Friday, February 5, 2010

Independent Reading: The End

Brianne Nguyen - 2/5/10
The Name of the Wind
by Patrick Rothfuss
3 1/2 Hours
Pages: 517-662(145 pages this Week)

Do you think you would read another book by this author? Why or why not?

I'm defiantly going to read more books by Patrick Rothfuss. First of all, I love his style, and really enjoyed this book. Second, though this book is over, the story of Kvothe is far from over. Rothfuss, ended the story with Kvothe saying that was enough of that part of the story, that he could move on with the story now that he'd said that base. But it's yet known how he's expelled from the University, or why. We don't yet know what happens to Denna, or why Kvothe is an innkeeper waiting to die.

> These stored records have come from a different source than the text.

1,2-Diacyl-sn-glycerol => Phosphatidate. ATP + 1,2-Diacyl-sn-glycerol <=> ADP + Phosphatidate (R02240, EC 2.7.1.107). Catalysed by diacylglycerol kinase (ATP): DGKQ (118155761), 118157674, 118157678, DGKB (118161899), DGKH (118164548), DGKZ (118167885), DGKD (118171339), DGKE (118175664), DGKI (118176214).
1-Phosphatidyl-D-myo-inositol => 1-Phosphatidyl-1D-myo-inositol 4-phosphate. ATP + 1-Phosphatidyl-D-myo-inositol <=> ADP + 1-Phosphatidyl-1D-myo-inositol 4-phosphate (R03361, EC 2.7.1.67). Catalysed by phosphatidylinositol 4-kinase A: PI4KA (118174664); phosphatidylinositol 4-kinase B: PI4KB (118178184).
1-Phosphatidyl-1D-myo-inositol 4-phosphate => 1-Phosphatidyl-D-myo-inositol 4,5-bisphosphate. ATP + 1-Phosphatidyl-1D-myo-inositol 4-phosphate <=> ADP + 1-Phosphatidyl-D-myo-inositol 4,5-bisphosphate (R03469, EC 2.7.1.68). Catalysed by 1-phosphatidylinositol-4-phosphate 5-kinase: PIP5K1C (118155426), PIP5K1B (118156407), PIP5K1A (118178130).
1-Phosphatidyl-D-myo-inositol 4,5-bisphosphate => D-myo-Inositol 1,4,5-trisphosphate + 1,2-Diacyl-sn-glycerol. 1-Phosphatidyl-D-myo-inositol 4,5-bisphosphate + H2O <=> D-myo-Inositol 1,4,5-trisphosphate + 1,2-Diacyl-sn-glycerol (R03435, EC 3.1.4.11). Catalysed by phosphatidylinositol phospholipase C, gamma-1: 118163300, PLCG1; phosphatidylinositol phospholipase C, delta: PLCD4, PLCD1, PLCD3; phosphatidylinositol phospholipase C, beta: PLCB4, PLCB1, PLCB2; phosphatidylinositol phospholipase C, gamma-2: PLCG2; phosphatidylinositol phospholipase C, epsilon: PLCE1; phosphatidylinositol phospholipase C, zeta: PLCZ1.
myo-Inositol 4-phosphate => myo-Inositol. myo-Inositol 4-phosphate + H2O <=> myo-Inositol + Orthophosphate (R01186, EC 3.1.3.25). Catalysed by myo-inositol-1(or 4)-monophosphatase: IMPA1, IMPA2.
D-myo-Inositol 1,4,5-trisphosphate => 1D-myo-Inositol 1,3,4,5-tetrakisphosphate. ATP + D-myo-Inositol 1,4,5-trisphosphate <=> ADP + 1D-myo-Inositol 1,3,4,5-tetrakisphosphate (R03433, EC 2.7.1.127). Catalysed by 1D-myo-inositol-triphosphate 3-kinase: ITPKB (118163892), ITPKA (118167687).
1D-myo-Inositol 1,3,4-trisphosphate => 1D-myo-Inositol 1,3,4,6-tetrakisphosphate. ATP + 1D-myo-Inositol 1,3,4-trisphosphate <=> ADP + 1D-myo-Inositol 1,3,4,6-tetrakisphosphate (R03429, EC 2.7.1.159). Catalysed by inositol-1,3,4-trisphosphate 5/6-kinase / inositol-tetrakisphosphate 1-kinase: ITPK1 (118167463).
1D-myo-Inositol 1,3,4,6-tetrakisphosphate => 1D-myo-Inositol 1,3,4,5,6-pentakisphosphate. ATP + 1D-myo-Inositol 1,3,4,6-tetrakisphosphate <=> ADP + 1D-myo-Inositol 1,3,4,5,6-pentakisphosphate (R03478, EC 2.7.1.140). Catalysed by inositol-polyphosphate multikinase: IPMK (118168818).
1D-myo-Inositol 1,3,4,5,6-pentakisphosphate => Phytic acid. Phytic acid + ADP <=> 1D-myo-Inositol 1,3,4,5,6-pentakisphosphate + ATP (R05202, EC 2.7.1.158). Catalysed by inositol-pentakisphosphate 2-kinase: IPPK (118173122).
Phytic acid => 1-Diphosinositol pentakisphosphate. ATP + Phytic acid <=> ADP + 1-Diphosinositol pentakisphosphate (R05799, EC 2.7.4.24). Catalysed by inositol-hexakisphosphate/diphosphoinositol-pentakisphosphate 1-kinase: PPIP5K2 (118156365), PPIP5K1 (118172112).
1-Diphosinositol pentakisphosphate => 1D-myo-Inositol 1,5-bis(diphosphate) 2,3,4,6-tetrakisphosphate. ATP + 1-Diphosinositol pentakisphosphate <=> ADP + 1D-myo-Inositol 1,5-bis(diphosphate) 2,3,4,6-tetrakisphosphate (R10548, EC 2.7.4.21). Catalysed by inositol-hexakisphosphate 5-kinase: IP6K2 (118173143), IP6K1 (118173306), IP6K3 (118178513).
Phytic acid => 5-PP-InsP5. ATP + Phytic acid <=> ADP + 5-PP-InsP5 (R09087, EC 2.7.4.21). Catalysed by inositol-hexakisphosphate 5-kinase: IP6K2, IP6K1, IP6K3.
5-PP-InsP5 => 1D-myo-Inositol 1,5-bis(diphosphate) 2,3,4,6-tetrakisphosphate. ATP + 5-PP-InsP5 <=> ADP + 1D-myo-Inositol 1,5-bis(diphosphate) 2,3,4,6-tetrakisphosphate (R08964, EC 2.7.4.24). Catalysed by inositol-hexakisphosphate/diphosphoinositol-pentakisphosphate 1-kinase: PPIP5K2, PPIP5K1.
1D-myo-Inositol 1,3,4-trisphosphate => D-myo-Inositol 1,3-bisphosphate. 1D-myo-Inositol 1,3,4-trisphosphate + H2O <=> D-myo-Inositol 1,3-bisphosphate + Orthophosphate (R10950, EC 3.1.3.66). Catalysed by inositol polyphosphate-4-phosphatase: INPP4A (118160626), INPP4B (118165980).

What was one of your favorite lines in what you read today?

"The man had true-red hair, red as flame. His eyes were dark and distant, and he moved with the weary calm that comes from knowing many things.
The Waystone was his, just as the third silence was his. This was appropriate, as was the greatest silence of the three, wrapping the others inside itself. It was deep and wide as autumn's ending. It was heavy as a great river-smooth stone. It was the patient, cut-flower sound of a man waiting to die."

These are the last two paragraphs in the book, written in the Epilogue. They describe Kvothe, sitting in chair by his room, thinking. They explain at the same time that though Bast has said the story telling has made his master more lively brought his old self back, too much remains the same. Though you've heard at least 5 years of Kvothes life, in the book, only days have past. I like it because it's the exact same paragraph that is at the end of the Prologue, but the meaning is so different. Well, the meaning actually stays the same, but the way you interpret it is different. It makes you think. Maybe no matter what, your future stays the same.